By Emily Ramshaw
Dallas Morning News
Copyright 2007 The Dallas Morning News
AUSTIN, Texas — As Hurricane Dean appeared ready to spare the Texas coast Monday, officials in the state command center gave a barely perceptible sigh of relief -- then continued preparing for the worst.
With about 3,000 manned evacuation buses and relief drivers on standby from San Antonio to Brownsville, the coastal city expected to get the brunt of Texas’ storm damage.
With 80,000 back-up barrels of gas at service stations in the Rio Grande Valley, and 25,000 more on the way.
And with thousands of emergency military forces, hundreds of rescue boats and dozens of search helicopters, gas tankers and evacuation-aid vehicles dispatched along the coast.
This all-hands-on-deck disaster response may turn out to be superfluous, crisis-management workers acknowledged as they watched giant projection screens predicting Dean’s spiral over Mexico’s Yucatan Peninsula.
But it’s the only option after Hurricane Katrina, they said -- one of those rare circumstances where the public not only expects, but endorses, emergency trial runs and significant expenditures.
“Texas is as prepared as any state in the nation for a major disaster. Local, state and federal coordination is better than it’s ever been,” Gov. Rick Perry said, speaking to a roomful of state emergency responders at the Texas Department of Public Safety crisis headquarters. “Is Mother Nature going to throw you one high and inside sometimes? Absolutely.”
His press secretary, Robert Black, said the whole Texas operation -- even if it’s a dry run -- will probably cost tens of millions of dollars, and the federal government has vowed to pay most of that. The cost to the state will be about $5 million, he said.
While costly, that price tag isn’t nearly as high as it would be if Texas were ill-prepared and a disastrous storm struck, experts say. And though the public expects state officials to be good stewards of their tax dollars, they say, they remain terrified of a repeat of Katrina’s devastation and loss of life, so they probably won’t complain about a “live fire” exercise that pulls out all the stops.
“Particularly when you’re talking about a storm that’s Category 4, predicted to be a Category 5, there’s no room for error at that point,” said Andrew Sachs, a crisis-management consultant who helped set up the Louisiana Recovery Authority after Hurricane Katrina. “Despite the cost, no one will complain if you’re there too early with too many resources for a Category 5 storm.”

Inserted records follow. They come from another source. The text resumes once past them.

Pathway: Metabolic pathways - Faecalibacter bovis (part 4 of 5)
KEGG pathway fbo01100
Organism: Faecalibacter bovis (Prokaryotes > Bacteria > Bacteroidota > Faecalibacter)

[Further reactions]
2-Oxo-3-hydroxy-4-phosphobutanoate <=> O-Phospho-4-hydroxy-L-threonine. O-Phospho-4-hydroxy-L-threonine + 2-Oxoglutarate <=> 2-Oxo-3-hydroxy-4-phosphobutanoate + L-Glutamate (R05085, EC 2.6.1.52). Catalysed by phosphoserine aminotransferase: serC.
3-Amino-2-oxopropyl phosphate <=> Pyridoxine phosphate. 3-Amino-2-oxopropyl phosphate + 1-Deoxy-D-xylulose 5-phosphate <=> Pyridoxine phosphate + Orthophosphate + 2 H2O (R05838, EC 2.6.99.2). Catalysed by pyridoxine 5-phosphate synthase: J9309_03435.
Pyridoxine phosphate <=> Pyridoxal phosphate. Pyridoxine phosphate + Oxygen <=> Hydrogen peroxide + Pyridoxal phosphate (R00278, EC 1.4.3.5). Catalysed by pyridoxamine 5'-phosphate oxidase: pdxH (J9309_11105).
IMP <=> Inosine. IMP + H2O <=> Inosine + Orthophosphate (R01126, EC 3.1.3.5). Catalysed by 5'-nucleotidase: J9309_11910; 5'/3'-nucleotidase: surE.
AMP <=> Adenosine. AMP + H2O <=> Adenosine + Orthophosphate (R00183, EC 3.1.3.5). Catalysed by 5'-nucleotidase: J9309_11910; 5'/3'-nucleotidase: surE.
Inosine <=> Hypoxanthine. Inosine + Orthophosphate <=> Hypoxanthine + alpha-D-Ribose 1-phosphate (R01863, EC 2.4.2.1). Catalysed by purine-nucleoside phosphorylase: J9309_13360.
Thiamin monophosphate <=> Thiamine. Thiamin monophosphate + H2O <=> Thiamine + Orthophosphate (R02135, EC 3.1.3.1, 3.1.3.100). Catalysed by alkaline phosphatase: J9309_10205; ribosome biogenesis GTPase / thiamine phosphate phosphatase: rsgA (J9309_05910).
Thiamine <=> Thiamin diphosphate. ATP + Thiamine <=> AMP + Thiamin diphosphate (R00619, EC 2.7.6.2). Catalysed by thiamine pyrophosphokinase: J9309_11415.
2-trans,6-trans-Farnesal <=> Farnesoic acid. 2-trans,6-trans-Farnesal + NAD+ + H2O <=> Farnesoic acid + NADH + H+ (R08146, EC 1.2.1.3). Catalysed by aldehyde dehydrogenase (NAD+): J9309_11560.
Carbamoyl phosphate <=> N-Carbamoyl-L-aspartate. Carbamoyl phosphate + L-Aspartate <=> Orthophosphate + N-Carbamoyl-L-aspartate (R01397, EC 2.1.3.2). Catalysed by aspartate carbamoyltransferase catalytic subunit: J9309_01585.
(S)-Dihydroorotate <=> Orotate. (S)-Dihydroorotate + Quinone <=> Orotate + Hydroquinone (R01868, EC 1.3.5.2). Catalysed by dihydroorotate dehydrogenase: J9309_02160.
Orotate + 5-Phospho-alpha-D-ribose 1-diphosphate <=> Orotidine 5'-phosphate. Orotidine 5'-phosphate + Diphosphate <=> Orotate + 5-Phospho-alpha-D-ribose 1-diphosphate (R01870, EC 2.4.2.10). Catalysed by uridine monophosphate synthetase: J9309_06250.
Orotidine 5'-phosphate <=> UMP. Orotidine 5'-phosphate <=> UMP + CO2 (R00965, EC 4.1.1.23). Catalysed by uridine monophosphate synthetase: J9309_06250.
ADP-glucose <=> Amylose. ADP-glucose + Amylose <=> ADP + Amylose (R02421, EC 2.4.1.21). Catalysed by starch synthase: J9309_05145.
S-Adenosyl-L-homocysteine <=> S-Ribosyl-L-homocysteine. S-Adenosyl-L-homocysteine + H2O <=> S-Ribosyl-L-homocysteine + Adenine (R00194, EC 3.2.2.9). Catalysed by adenosylhomocysteine nucleosidase: J9309_00960.
7,8-Dihydroneopterin 3'-triphosphate <=> 6-Pyruvoyltetrahydropterin. 7,8-Dihydroneopterin 3'-triphosphate <=> 6-Pyruvoyltetrahydropterin + Triphosphate (R04286, EC 4.2.3.12). Catalysed by 6-pyruvoyltetrahydropterin/6-carboxytetrahydropterin synthase: J9309_02020, J9309_05105.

Though Dean is expected to miss Texas altogether, Jack Colley, chief of the governor’s Division of Emergency Management, said it’s possible for a storm to switch directions once it hits the Gulf of Mexico. If that happened, Dean could wreak havoc on Brownsville and the Valley, with close to 1.2 million residents and miles of flood-prone coastline.
Even if Texas is lucky enough to avoid the hurricane, the low-lying coastal region can expect serious rainfall and flooding, officials said. If nothing else, they said, a close call would prove a valuable test of state and federal capabilities, regardless of the price.
“We try very hard not to be Chicken Little,” Mr. Black said. “The consequences are entirely too great.”
The city of Brownsville has called for voluntary evacuations. And state officials aren’t taking any chances, Mr. Colley said.
Since getting a pre-emptive disaster declaration from President Bush on Saturday, they’ve deployed more than a thousand specially trained search-and-rescue workers to the Valley to ride out the storm.
Shelters are prepared across Central Texas. And all the pieces are in place to begin evacuating residents, if necessary.
The Valley is home to 200,000 people living in unincorporated and poorly-sheltered border colonias, as well as 135,000 elderly or indigent residents who would need help evacuating, said Steve McCraw, the governor’s homeland security adviser.
Staff writer Brendan McKenna in Washington contributed to this report.